As the Real Estate (Regulation and Development) Act, 2016 completes a year, homebuyers should be aware that the Act does not specify whether the agreement to sell with existing allottees of ongoing projects require execution of a new or revised agreement for them to avail of benefits under the legislation. But this does not mean that buyers who bought property before RERA will not be entitled to benefits that new buyers will. Existing buyers who booked units before May 1, 2017 can stake two types of claims – one under the pre-RERA regime and the other in the post-RERA regime.
The absence of any clear cut-off date for the ongoing projects gives rise to other complications. Essentially these complications may arise as existing agreements and documentation in such cases tend to be developer-friendly, and hence (maybe) in conflict with the spirit of RERA. Despite the state rules providing templates of the agreements to sell, RERA, as well as most of the state rules, do not specify whether re-executing transactions – with the existing allottees of ongoing projects – is mandatory. Without an express provision, such requirement can be safely assumed to not apply, says a white paper by Assocham and Thought Arbitrage titled RERA as Growth Impetus – Does the promise hold out on the ground.
However, in cases where the existing documentation is developer friendly (a very likely scenario), or contains commercials that may not be implementable under the RERA regime (such as assured returns to consumers), it may be worthwhile for developers and consumers alike to execute fresh agreements, which are compliant with RERA. Clarity is needed in this aspect as ongoing projects currently constitute a substantial part of the jurisdiction of the regulator. This remains a grey area. Otherwise, there is always a possibility of the multiplicity of litigations. Similarly, customer refunds in these cases can also pose further challenges – both in legislative and legal terms says the white paper.

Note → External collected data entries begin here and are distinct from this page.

ATP + UDP-N-acetylmuramate + L-Alanine <=> ADP + Orthophosphate + UDP-N-acetylmuramoyl-L-alanine | ATP + L-Alanine + UDP-N-acetylmuramate <=> UDP-N-acetylmuramoyl-L-alanine + ADP + Orthophosphate | inside | 6.3.2.8 | lp_1462 | -
Phosphonoacetaldehyde + H2O <=> Acetaldehyde + Orthophosphate | H2O + Phosphonoacetaldehyde <=> Acetaldehyde + Orthophosphate | inside | 3.11.1.1 | lp_0711 | -
2-Deoxy-D-ribose 5-phosphate <=> D-Glyceraldehyde 3-phosphate + Acetaldehyde | 2-Deoxy-D-ribose 5-phosphate <=> Acetaldehyde + D-Glyceraldehyde 3-phosphate | inside | 4.1.2.4 | lp_0497 | -
7,8-Dihydroneopterin 3'-triphosphate + H2O <=> 6-Carboxy-5,6,7,8-tetrahydropterin + Acetaldehyde + Triphosphate | H2O + 7,8-Dihydroneopterin 3'-triphosphate <=> 6-Carboxy-5,6,7,8-tetrahydropterin + Triphosphate + Acetaldehyde | inside | 4.1.2.50 | lp_0052 | -
Ethanol + NAD+ <=> Acetaldehyde + NADH + H+ | NAD+ + Ethanol <=> H+ + Acetaldehyde + NADH | inside | 1.1.1.71, 1.1.1.1 | lp_3662 or lp_1665 or lp_3054 | -
L-Serine + Indoleglycerol phosphate <=> L-Tryptophan + D-Glyceraldehyde 3-phosphate + H2O | Indoleglycerol phosphate + L-Serine <=> H2O + L-Tryptophan + D-Glyceraldehyde 3-phosphate | inside | 4.2.1.20 | lp_1657 or (lp_1658 and lp_1657) | -
L-Serine + Indole <=> L-Tryptophan + H2O | Indole + L-Serine <=> H2O + L-Tryptophan | inside | 4.2.1.122, 4.2.1.20 | lp_1658 or lp_1657 | -
Indoleglycerol phosphate <=> Indole + D-Glyceraldehyde 3-phosphate | Indoleglycerol phosphate <=> Indole + D-Glyceraldehyde 3-phosphate | inside | 4.1.2.8, 4.2.1.20 | lp_1658 or lp_1657 | -
D-Glyceraldehyde 3-phosphate + Orthophosphate + NAD+ <=> 3-Phospho-D-glyceroyl phosphate + NADH + H+ | NAD+ + Orthophosphate + D-Glyceraldehyde 3-phosphate <=> H+ + NADH + 3-Phospho-D-glyceroyl phosphate | inside | 1.2.1.59, 1.2.1.12 | lp_0789 | -
ATP + 3-Phospho-D-glycerate <=> ADP + 3-Phospho-D-glyceroyl phosphate | ATP + 3-Phospho-D-glycerate <=> ADP + 3-Phospho-D-glyceroyl phosphate | inside | 2.7.2.3 | lp_0790 | -
Se-Methyl-L-selenocysteine + H2O <=> Pyruvate + Ammonia + Methaneselenol | H2O + Se-Methyl-L-selenocysteine <=> Ammonia + Pyruvate + Methaneselenol | inside | 4.4.1.13, 4.4.1.1 | lp_2751 or lp_2536 or lp_3517 or lp_0255 or lp_2888 | -
L-Cystine + H2O <=> Pyruvate + Ammonia + Thiocysteine | H2O + L-Cystine <=> Thiocysteine + Ammonia + Pyruvate | inside | 4.4.1.13, 4.4.1.35, 4.4.1.1 | lp_0255 or lp_2888 or lp_3517 or lp_2751 or lp_2536 | -
Acetyl-CoA + Formate <=> CoA + Pyruvate | Formate + Acetyl-CoA <=> Pyruvate + CoA | inside | 2.3.1.54 | lp_3313 or lp_2598 | -
(S)-Lactate + NAD+ <=> Pyruvate + NADH + H+ | NAD+ + (S)-Lactate <=> H+ + NADH + Pyruvate | inside | 1.1.1.27 | lp_2349 or lp_1245 or lp_0350 or lp_1101 or lp_0537 | -
L-Serine <=> Pyruvate + Ammonia | L-Serine <=> Ammonia + Pyruvate | inside | 4.3.1.19, 4.3.1.17 | lp_0505 or lp_0506 | -
(S)-Malate + NAD+ <=> Pyruvate + CO2 + NADH + H+ | NAD+ + (S)-Malate <=> H+ + NADH + Pyruvate + CO2 | inside | 1.1.1.38, 1.1.1.39 | lp_1118 | -
ATP + Pyruvate <=> ADP + Phosphoenolpyruvate | ATP + Pyruvate <=> Phosphoenolpyruvate + ADP | inside | 2.7.1.40 | lp_1897 | -
2-Phospho-D-glycerate <=> Phosphoenolpyruvate + H2O | 2-Phospho-D-glycerate <=> Phosphoenolpyruvate + H2O | inside | 4.2.1.11 | lp_0792 or lp_1920 | -
2OMPH_5tm: _2-Octaprenyl-6-methoxyprenol mitochondrial transport | 2-Octaprenyl-6-methoxyphenol (5 repeating units) [cytosol] <=> 2-Octaprenyl-6-methoxyphenol (5 repeating units) [mitochondria] | several | - | - | -
2OXOADPtim: _2-oxoadipate transport out of mitochondria via diffusion | 2-Oxoadipate [mitochondria] => 2-Oxoadipate [cytosol] | several | - | - | -
34HPPt2m: _3-(4-hydroxyphenyl)pyruvate mitochondrial transport via proton symport | 3-(4-Hydroxyphenyl)pyruvate [cytosol] + H+ [cytosol] <=> 3-(4-Hydroxyphenyl)pyruvate [mitochondria] + H+ [mitochondria] | several | - | - | -
3C3HMPtm: _2-Isopropylmalate transport, diffusion, mitochondrial | 3-Carboxy-3-hydroxy-4-methylpentanoate [cytosol] <=> 3-Carboxy-3-hydroxy-4-methylpentanoate [mitochondria] | several | - | - | -
3C4MOPtm: _3-Carboxy-4-methyl-2-oxopentanoate transport, diffusion, mitochondrial | 3-Carboxy-4-methyl-2-oxopentanoate [cytosol] <=> 3-Carboxy-4-methyl-2-oxopentanoate [mitochondria] | several | - | - | -
3MOBtm: _3-methyl-2-oxobutanoate transport, diffusion, mitochondrial | 3-Methyl-2-oxobutanoate [cytosol] <=> 3-Methyl-2-oxobutanoate [mitochondria] | several | - | - | -
3MOPtm: _3-Methyl-2-oxopentanoate transport, diffusion, mitochondrial | (S)-3-Methyl-2-oxopentanoate [cytosol] <=> (S)-3-Methyl-2-oxopentanoate [mitochondria] | several | - | - | -
3OPHB_5tm: _3-Octaprenyl-4-hydroxybenzoate mitochondrial transport | 3-Hexaprenyl-4-hydroxybenzoate [cytosol] <=> 3-Hexaprenyl-4-hydroxybenzoate [mitochondria] | several | - | - | -
4ABUTNtm: _4-aminobutanal mitochondrial transport via diffusion | 4-Aminobutanal [cytosol] <=> 4-Aminobutanal [mitochondria] | several | - | - | -
4ABUTtm: _4-aminobutanoate mitochondrial transport via diffusion | 4-Aminobutanoate [cytosol] <=> 4-Aminobutanoate [mitochondria] | several | - | - | -
4ABZtm: _4-Aminobenzoate mitochondrial transport via diffusion | 4-Aminobenzoate [cytosol] <=> 4-Aminobenzoate [mitochondria] | several | - | - | -
4H2OGLTtm: _4-hydroxy-2-oxoglutarate mitochondrial transport via diffusion | 4-Hydroxy-2-oxoglutarate [cytosol] <=> 4-Hydroxy-2-oxoglutarate [mitochondria] | several | - | - | -
4HBZtm: _4-Hydroxybenzoate mitochondrial transport | 4-Hydroxybenzoate [cytosol] <=> 4-Hydroxybenzoate [mitochondria] | several | - | - | -
4HPRO_LTtm: trans-4-hydroxy-L-proline mitochondrial transport via diffusion | trans-4-Hydroxy-L-proline [cytosol] <=> trans-4-Hydroxy-L-proline [mitochondria] | several | - | - | -
5AOPtm: _5-Aminolevulinate mitochondrial transport | 5-Amino-4-oxopentanoate [cytosol] <=> 5-Amino-4-oxopentanoate [mitochondria] | several | - | - | -
5MTHFtm: _5-Methyltetrahydrofolate mitochondrial transport via diffusion | 5-Methyltetrahydrofolate [cytosol] <=> 5-Methyltetrahydrofolate [mitochondria] | several | - | - | -
ACRNtm: O-acetylcarnintine transport into mitochondria via diffusion | O-Acetylcarnitine [cytosol] => O-Acetylcarnitine [mitochondria] | several | - | - | -
ACtm: acetate transport, mitochondrial | Acetate [cytosol] <=> Acetate [mitochondria] | several | - | - | -
ADEtm: adenine reversible transport, mitochondria | Adenine [cytosol] <=> Adenine [mitochondria] | several | - | - | -
AHCYStm: S-adenosyl-L-homocysteine reversible transport, mitochondrial | S-Adenosyl-L-homocysteine [cytosol] <=> S-Adenosyl-L-homocysteine [mitochondria] | several | - | - | -
AMETtm: S-Adenosyl-L-methionine reversible transport, mitochondrial | S-Adenosyl-L-methionine [cytosol] <=> S-Adenosyl-L-methionine [mitochondria] | several | - | - | -
ARGt2m: arginine mitochondrial transport via proton symport | L-Arginine [cytosol] + H+ [cytosol] <=> L-Arginine [mitochondria] + H+ [mitochondria] | several | - | - | -
ASNt2m: asparagine mitochondrial transport via proton transport | L-Asparagine [cytosol] + H+ [cytosol] <=> L-Asparagine [mitochondria] + H+ [mitochondria] | several | - | - | -
ASPt2m: aspartate mitochondrial transport via proton symport | L-Aspartate [cytosol] + H+ [cytosol] <=> L-Aspartate [mitochondria] + H+ [mitochondria] | several | - | - | -
ATPtm_H: ADP/ATP transporter, mitochondrial | ADP [cytosol] + ATP [mitochondria] + H+ [cytosol] => ADP [mitochondria] + ATP [cytosol] + H+ [mitochondria] | several | - | (AAC3) or (AAC1) or (PET9) | -
CITtbm: citrate transport, mitochondrial | Citrate [cytosol] + Phosphoenolpyruvate [mitochondria] <=> Citrate [mitochondria] + Phosphoenolpyruvate [cytosol] | several | - | CTP1 | -
CITtam: citrate transport, mitochondrial | Citrate [cytosol] + L-Malate [mitochondria] <=> Citrate [mitochondria] + L-Malate [cytosol] | several | - | CTP1 | -
CITtcm: citrate transport, mitochondrial | Citrate [cytosol] + Isocitrate [mitochondria] <=> Citrate [mitochondria] + Isocitrate [cytosol] | several | - | CTP1 | -
DICtm: dicarboxylate transport, mitochondrial | L-Malate [cytosol] + Succinate [mitochondria] <=> L-Malate [mitochondria] + Succinate [cytosol] | several | - | DIC1 | -
MALtm: malate transport, mitochondrial | L-Malate [cytosol] + Phosphate [mitochondria] <=> L-Malate [mitochondria] + Phosphate [cytosol] | several | - | DIC1 | -
SUCCtm: succinate transport, mitochondrial | Phosphate [mitochondria] + Succinate [cytosol] => Phosphate [cytosol] + Succinate [mitochondria] | several | - | DIC1 | -
SUCFUMtm: succinate-fumarate transport, mitochondrial | Fumarate [mitochondria] + Succinate [cytosol] => Fumarate [cytosol] + Succinate [mitochondria] | several | - | SFC1 | -
FRDcm: fumarate reductase, cytosolic/mitochondrial | FADH2 [mitochondria] + Fumarate [cytosol] => FAD [mitochondria] + Succinate [cytosol] | several | 1.3.99.1 | FRD1 | -
CMPtm: CMP transport, diffusion, mitochondrial | CMP [cytosol] <=> CMP [mitochondria] | several | - | - | -
CO2tm: CO2 transport (diffusion), mitochondrial | CO2 [cytosol] <=> CO2 [mitochondria] | several | - | - | -
CRNCARtm: carnithine-acetylcarnithine carrier, mitochondrial | O-Acetylcarnitine [cytosol] + L-Carnitine [mitochondria] => O-Acetylcarnitine [mitochondria] + L-Carnitine [cytosol] | several | - | CRC1 | -
CRNtim: L-carnitine transport out of mitochondria via diffusion | L-Carnitine [mitochondria] => L-Carnitine [cytosol] | several | - | - | -
DHAPtm: dihydroxyacetone phosphate transport, mitochondrial | Dihydroxyacetone phosphate [mitochondria] => Dihydroxyacetone phosphate [cytosol] | several | - | - | -
DHFtm: dihydrofolate reversible mitochondrial transport | 7,8-Dihydrofolate [cytosol] <=> 7,8-Dihydrofolate [mitochondria] | several | - | - | -
DHNPTtm: dhnpt mitochondrial transport | Dihydroneopterin [cytosol] <=> Dihydroneopterin [mitochondria] | several | 5.1.99. | - | -
DHPTtm: Dihydropteroate mitochondrial transport via diffusion | Dihydropteroate [cytosol] <=> Dihydropteroate [mitochondria] | several | - | - | -
D_LACtm: D-lactate transport, mitochondrial | H+ [cytosol] + D-Lactate [cytosol] <=> H+ [mitochondria] + D-Lactate [mitochondria] | several | - | - | -
E4HGLUtm: L-erythro-4-hydroxyglutamate mitochondrial transport via diffusion | L-erythro-4-Hydroxyglutamate [cytosol] <=> L-erythro-4-Hydroxyglutamate [mitochondria] | several | - | - | -
E4Ptm: D-erythrose 4-phosphate mtiochondrial transport via diffusion | D-Erythrose 4-phosphate [cytosol] <=> D-Erythrose 4-phosphate [mitochondria] | several | - | - | -
ETOHtm: ethanol transport to mitochondria (diffusion) | Ethanol [cytosol] <=> Ethanol [mitochondria] | several | - | - | -
FA120ACPtm: fatty-acyl-ACP mitochondrial transport | Dodecanoyl-ACP (n-C12:0ACP) [mitochondria] => Dodecanoyl-ACP (n-C12:0ACP) [cytosol] | several | - | - | -
FA140ACPtm: fatty-acyl-ACP mitochondrial transport | Myristoyl-ACP (n-C14:0ACP) [mitochondria] => Myristoyl-ACP (n-C14:0ACP) [cytosol] | several | - | - | -
FA141ACPtm: fatty-acyl-ACP mitochondrial transport | cis-tetradec-7-enoyl-[acyl-carrier protein] (n-C14:1) [mitochondria] => cis-tetradec-7-enoyl-[acyl-carrier protein] (n-C14:1) [cytosol] | several | - | - | -
FA160ACPtm: fatty-acyl-ACP mitochondrial transport | Palmitoyl-ACP (n-C16:0ACP) [mitochondria] => Palmitoyl-ACP (n-C16:0ACP) [cytosol] | several | - | - | -
# Thiamine metabolism - Leisingera sp. M523
KEGG pathway leim00730
Organism: Leisingera sp. M523 (Prokaryotes > Bacteria > Alphaproteobacteria > Leisingera)
Class: Metabolism > Metabolism of cofactors and vitamins

Thiamine salvage pathway, HMP/HET => TMP (module M00899, partly present)
1. 5-(2-Hydroxyethyl)-4-methylthiazole => 4-Methyl-5-(2-phosphooxyethyl)thiazole. Reaction R04448. No gene of this genome is placed on this step.
2. New starting compound: 4-Amino-5-hydroxymethyl-2-methylpyrimidine => 4-Amino-2-methyl-5-(phosphooxymethyl)pyrimidine. ATP + 4-Amino-5-hydroxymethyl-2-methylpyrimidine <=> ADP + 4-Amino-2-methyl-5-(phosphooxymethyl)pyrimidine (R03471, EC 2.7.1.49). Catalysed by hydroxymethylpyrimidine/phosphomethylpyrimidine kinase: K3557_12130.
3. 4-Amino-2-methyl-5-(phosphooxymethyl)pyrimidine => 4-Amino-5-hydroxymethyl-2-methylpyrimidine diphosphate. ATP + 4-Amino-2-methyl-5-(phosphooxymethyl)pyrimidine <=> ADP + 4-Amino-5-hydroxymethyl-2-methylpyrimidine diphosphate (R04509, EC 2.7.4.7). Catalysed by hydroxymethylpyrimidine/phosphomethylpyrimidine kinase: K3557_12130.
4. 4-Amino-5-hydroxymethyl-2-methylpyrimidine diphosphate + 4-Methyl-5-(2-phosphooxyethyl)thiazole => Thiamin monophosphate. 4-Amino-5-hydroxymethyl-2-methylpyrimidine diphosphate + 4-Methyl-5-(2-phosphooxyethyl)thiazole <=> Diphosphate + Thiamin monophosphate (R03223, EC 2.5.1.3). Catalysed by thiamine-phosphate pyrophosphorylase: K3557_08950, K3557_12120.

Further reactions
- 1-Deoxy-D-xylulose 5-phosphate + Iminoglycine + Thiocarboxy-[sulfur-carrier protein] => 2-[(2R,5Z)-2-Carboxy-4-methylthiazol-5(2H)-ylidene]ethyl phosphate. 1-Deoxy-D-xylulose 5-phosphate + Iminoglycine + Thiocarboxy-[sulfur-carrier protein] <=> 2-[(2R,5Z)-2-Carboxy-4-methylthiazol-5(2H)-ylidene]ethyl phosphate + Sulfur-carrier protein + 2 H2O (R10247, EC 2.8.1.10). Catalysed by thiazole synthase: K3557_12115.
- 4-Amino-5-hydroxymethyl-2-methylpyrimidine diphosphate + 2-(2-Carboxy-4-methylthiazol-5-yl)ethyl phosphate => Thiamin monophosphate. 4-Amino-5-hydroxymethyl-2-methylpyrimidine diphosphate + 2-(2-Carboxy-4-methylthiazol-5-yl)ethyl phosphate <=> Thiamin monophosphate + Diphosphate + CO2 (R10712, EC 2.5.1.3). Catalysed by thiamine-phosphate pyrophosphorylase: K3557_08950, K3557_12120.
- Glycine => Iminoglycine. Glycine + Oxygen <=> Iminoglycine + Hydrogen peroxide (R07463, EC 1.4.3.19). Catalysed by glycine oxidase: K3557_12105, K3557_15840.
- Thiamin monophosphate => Thiamine. Thiamin monophosphate + H2O <=> Thiamine + Orthophosphate (R02135, EC 3.1.3.100). Catalysed by ribosome biogenesis GTPase / thiamine phosphate phosphatase: rsgA (K3557_10895).
- Thiamine => Thiamin diphosphate. ATP + Thiamine <=> AMP + Thiamin diphosphate (R00619, EC 2.7.6.2). Catalysed by thiamine pyrophosphokinase: K3557_04760.
- Thiamin diphosphate => Thiamin monophosphate. Thiamin diphosphate + H2O <=> Thiamin monophosphate + Orthophosphate (R00615, EC 3.6.1.-). Catalysed by ribosome biogenesis GTPase / thiamine phosphate phosphatase: rsgA.
- Thiamin diphosphate => Thiamin triphosphate. Thiamin diphosphate + ADP <=> Thiamin triphosphate + AMP (R11319, EC 2.7.4.3). Catalysed by adenylate kinase: K3557_09495, K3557_16625.
- Thiamine => Thiamin monophosphate. ATP + Thiamine <=> ADP + Thiamin monophosphate (R02134, EC 2.7.1.89). Catalysed by thiamine kinase: K3557_18165.
- D-Glyceraldehyde 3-phosphate + Pyruvate => 1-Deoxy-D-xylulose 5-phosphate. Pyruvate + D-Glyceraldehyde 3-phosphate <=> 1-Deoxy-D-xylulose 5-phosphate + CO2 (R05636, EC 2.2.1.7). Catalysed by 1-deoxy-D-xylulose-5-phosphate synthase: dxs (K3557_18405).
- [Enzyme]-cysteine + L-Cysteine => [Enzyme]-S-sulfanylcysteine. [Enzyme]-cysteine + L-Cysteine <=> [Enzyme]-S-sulfanylcysteine + L-Alanine (R07460, EC 2.8.1.7). Catalysed by cysteine desulfurase: K3557_08790.

Other genes on the map
- K3557_12100
Cardiolipin Biosynthesis CL(10:0/i-17:0/i-18:0/a-25:0) (SMP0256406)

Organism: Mus musculus
Category: Metabolite Pathway / Metabolic

Summary:
Cardiolipin (CL) is an important component of the inner mitochondrial membrane where it constitutes about 20% of the total lipid composition. It is essential for the optimal function of numerous enzymes that are involved in mitochondrial energy metabolism (Wikipedia). Cardiolipin biosynthesis occurs mainly in the mitochondria, but there also exists an alternative synthesis route for CDP-diacylglycerol that takes place in the endoplasmic reticulum. This second route may supplement this pathway. All membrane-localized enzymes are coloured dark green in the image. First, dihydroxyacetone phosphate (or glycerone phosphate) from glycolysis is used by the cytosolic enzyme glycerol-3-phosphate dehydrogenase [NAD(+)] to synthesize sn-glycerol 3-phosphate. Second, the mitochondrial outer membrane enzyme glycerol-3-phosphate acyltransferase esterifies an acyl-group to the sn-1 position of sn-glycerol 3-phosphate to form 1-acyl-sn-glycerol 3-phosphate (lysophosphatidic acid or LPA). Third, the enzyme 1-acyl-sn-glycerol-3-phosphate acyltransferase converts LPA into phosphatidic acid (PA or 1,2-diacyl-sn-glycerol 3-phosphate) by esterifying an acyl-group to the sn-2 position of the glycerol backbone. PA is then transferred to the inner mitochondrial membrane to continue cardiolipin synthesis. Fourth, magnesium-dependent phosphatidate cytidylyltransferase catalyzes the conversion of PA into CDP-diacylglycerol. Fifth, CDP-diacylglycerol--glycerol-3-phosphate 3-phosphatidyltransferase synthesizes phosphatidylglycerophosphate (PGP). Sixth, phosphatidylglycerophosphatase and protein-tyrosine phosphatase dephosphorylates PGP to form phosphatidylglycerol (PG). Last, cardiolipin synthase catalyzes the synthesis of cardiolipin by transferring a phosphatidyl group from a second CDP-diacylglycerol to PG. It requires a divalent metal cation cofactor.

Proteins:
Glycerol-3-phosphate dehydrogenase [NAD(+)], cytoplasmic (Gpd1, P13707); Glycerol-3-phosphate dehydrogenase [NAD(+)], cytoplasmic (Gpd1, Q5DTS5); 1-Acyl-sn-glycerol-3-phosphate acyltransferase epsilon (Agpat5, Q9D1E8); 1-acyl-sn-glycerol-3-phosphate acyltransferase epsilon (Agpat5, Q8CGN6); Phosphatidate cytidylyltransferase 2 (Cds2, Q99L43); Phosphatidate cytidylyltransferase 2 (Cds2, Q6NSU1); CDP-diacylglycerol--glycerol-3-phosphate 3-phosphatidyltransferase, mitochondrial (Pgs1, Q8BHF7); CDP-diacylglycerol--glycerol-3-phosphate 3-phosphatidyltransferase, mitochondrial (Pgs1, Q8R4R7); Phosphatidylglycerophosphatase and protein-tyrosine phosphatase 1 (Ptpmt1, Q66GT5); Phosphatidylglycerophosphatase and protein-tyrosine phosphatase 1 (Ptpmt1, Q9D622); Glycerol-3-phosphate acyltransferase; Cardiolipin synthase

Genes in the diagram:
Gpam, Crls1

Metabolites:
CDP-DG(i-18:0/a-25:0); Coenzyme A; Cytidine monophosphate; Cytidine triphosphate; Decanoyl-CoA; Dihydroxyacetone phosphate; Glycerol 3-phosphate; Hydrogen Ion; Isoheptadecanoyl-CoA; LysoPA(10:0/0:0); NAD; NADH; PA(10:0/i-17:0); PG(16:0/16:0); Phosphate; Pyrophosphate; Water

Reactions among these elements:
1. Dihydroxyacetone phosphate + NADH => Glycerol 3-phosphate + NAD; enzyme: Glycerol-3-phosphate dehydrogenase [NAD(+)], cytoplasmic (Gpd1)
2. Decanoyl-CoA + Glycerol 3-phosphate => Coenzyme A + LysoPA(10:0/0:0); enzyme: Glycerol-3-phosphate acyltransferase (Gpam), glycerol-3-phosphate acyltransferase
3. LysoPA(10:0/0:0) + Isoheptadecanoyl-CoA => Coenzyme A + PA(10:0/i-17:0); enzyme: 1-Acyl-sn-glycerol-3-phosphate acyltransferase epsilon

References:
PMID 3027100, PMID 3755721, PMID 3015943, PMID 1721057, PMID 16682971, PMID 16141072
Steroid biosynthesis in Nostoc punctiforme PCC 73102
Subsystem of Nostoc_punctiforme_PCC_73102_net_KBase_model (jackmeersman/ComputationalBiologyResearch), a genome-scale metabolic model of Nostoc punctiforme PCC 73102. It holds 3 reactions and 5 genes.
The model file names no subsystems; reactions are grouped by the subsystem or pathway that their identifiers have in BiGG, VMH, KEGG or MetaCyc.

reaction | equation | compartment | EC | gene rule | PMID
cholesterol ester acylhydrolase | H2O + Cholesterol ester <=> Carboxylic acid + H+ + Cholesterol | cytosol_0 | 3.1.1.13 | kb|g.27055.CDS.3659 or kb|g.27055.CDS.6239 or kb|g.27055.CDS.1117 or kb|g.27055.CDS.3605 | -
Cholesterol:NAD+ delta7-oxidoreductase | NAD + Cholesterol <=> NADH + H+ + Provitamin D3 | cytosol_0 | 1.3.1.21 | kb|g.27055.CDS.3817 | -
Cholesterol:NADP+ delta7-oxidoreductase | NADP + Cholesterol <=> NADPH + H+ + Provitamin D3 | cytosol_0 | 1.3.1.21 | kb|g.27055.CDS.3817 | -
Methane metabolism in Sellimonas intestinalis
Subsystem of 1653434.9 (emmamglass/ProbioticsAndWomensHealth), a genome-scale metabolic model of Sellimonas intestinalis. It holds 10 reactions and 18 genes.
The model file names no subsystems; reactions are grouped by the subsystem or pathway that their identifiers have in BiGG, VMH, KEGG or MetaCyc.

- H4MPT + L-Serine <-> 5,10-Methylenetetrahydromethanopterin + H2O + Glycine in the cytosol. 5,10-methylenetetrahydromethanopterin:glycine hydroxymethyltransferase (EC 2.1.2.-, 2.1.2.1), encoded by clt:CM240_2800.
- Methanol + CoM -> Methyl CoM + H2O in the cytosol. Methanol:Coenzyme M Methyltransferase (EC 2.1.1.-, 2.1.1.90), encoded by csci:HDCHBGLK_00479 or csci:HDCHBGLK_00477.
- (CH3)2NH + CoM <-> Methanamine + Methyl CoM in the cytosol. dimethylamine:5-hydroxybenzimidazolylcobamide Co-methyltransferase (EC 2.1.1.249), encoded by csci:HDCHBGLK_00478.
- Glycerone-phosphate + Glyceraldehyde3-phosphate <-> D-fructose-1,6-bisphosphate in the cytosol. Fructose-Bisphosphate Aldolase, Putative (EC 4.1.2.13), encoded by cce:Ccel_2373 or rgn:RGna_08710.
- D-fructose-6-phosphate + ATP <-> D-fructose-1,6-bisphosphate + ADP + H+ in the cytosol. Phosphofructokinase (EC 2.7.1.11), encoded by rgn:RGna_13130 or rto:RTO_02210 or csci:HDCHBGLK_00366 or csci:HDCHBGLK_01449.
- H2O + D-fructose-1,6-bisphosphate <-> Phosphate + D-fructose-6-phosphate in the cytosol. Fructose-1,6-Bisphosphatase, Putative / D-Fructose-1,6-Bisphosphate 1-Phosphohydrolase, Putative / Fbpase, Putative (EC 3.1.3.11), encoded by bpro:PMF13cell1_03388.
- D-arabino-6-Phospho-hex-3-ulose <-> D-fructose-6-phosphate in the cytosol. D-Arabino-Hex-3-Ulose-6-Phosphate Isomerase (EC 5.3.1.27), encoded by cdy:F3K33_23650 or trs:Terro_1473.
- Formylmethanofuran + H2O <-> Methanofuran + Formate in the cytosol. rxn07849 (EC 1.2.99.5), encoded by dal:Dalk_0157.
- Formate + NADP -> CO2 + NADPH in the cytosol. Formate dehydrogenase (NADP+) (EC 1.17.1.10, 1.2.1.43), encoded by psel:GM415_12865 or ddn:DND132_0691 or mta:Moth_2314.
- 7,8-didemethyl-8-hydroxy-5-deazariboflavin + lactyl-(2)-diphospho-(5')-guanosine -> 10-[(2S,3S,4R)-5-{[(1S)-1-carboxylatoethyl phosphonato]oxy}-2,3,4-trihydroxypentyl]-8-hydroxy- 2,4-dioxo-2H,3H,4H,10H-pyrimido[4,5-b]quinolin-3-ide + H+ + GMP in the cytosol. (2S)-Lactyl-2-Diphospho-5'-Guanosine:7,8-Didemethyl-8-Hydroxy-5-Deazariboflavin Lactylphosphotransferase (EC 2.7.8.28), encoded by csci:HDCHBGLK_00496.

Genes: psel:GM415_12865, ddn:DND132_0691, mta:Moth_2314, rgn:RGna_13130, rto:RTO_02210, csci:HDCHBGLK_00366, csci:HDCHBGLK_01449, clt:CM240_2800, csci:HDCHBGLK_00479, csci:HDCHBGLK_00477, csci:HDCHBGLK_00478, cce:Ccel_2373, rgn:RGna_08710, bpro:PMF13cell1_03388, cdy:F3K33_23650, trs:Terro_1473, dal:Dalk_0157, csci:HDCHBGLK_00496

Though there is no express provision in RERA to alter terms of contract between homebuyers and promoters in case of ongoing projects, it is understood that statute will prevail in case there is any contradiction between private contract and law. Thus, if the contract provides interest on delay in handover to home buyers by promoters at the rate of say 5 percent, the home buyers are entitled to get interest on delayed handover at such rates as provided by RERA under Section 18 which is much higher than what is provided in the private contract of most of the promoters, says Abhay Upadhyay, president, Forum For People's Collective Efforts and member, Central Advisory Council, RERA, ministry of housing and urban affairs.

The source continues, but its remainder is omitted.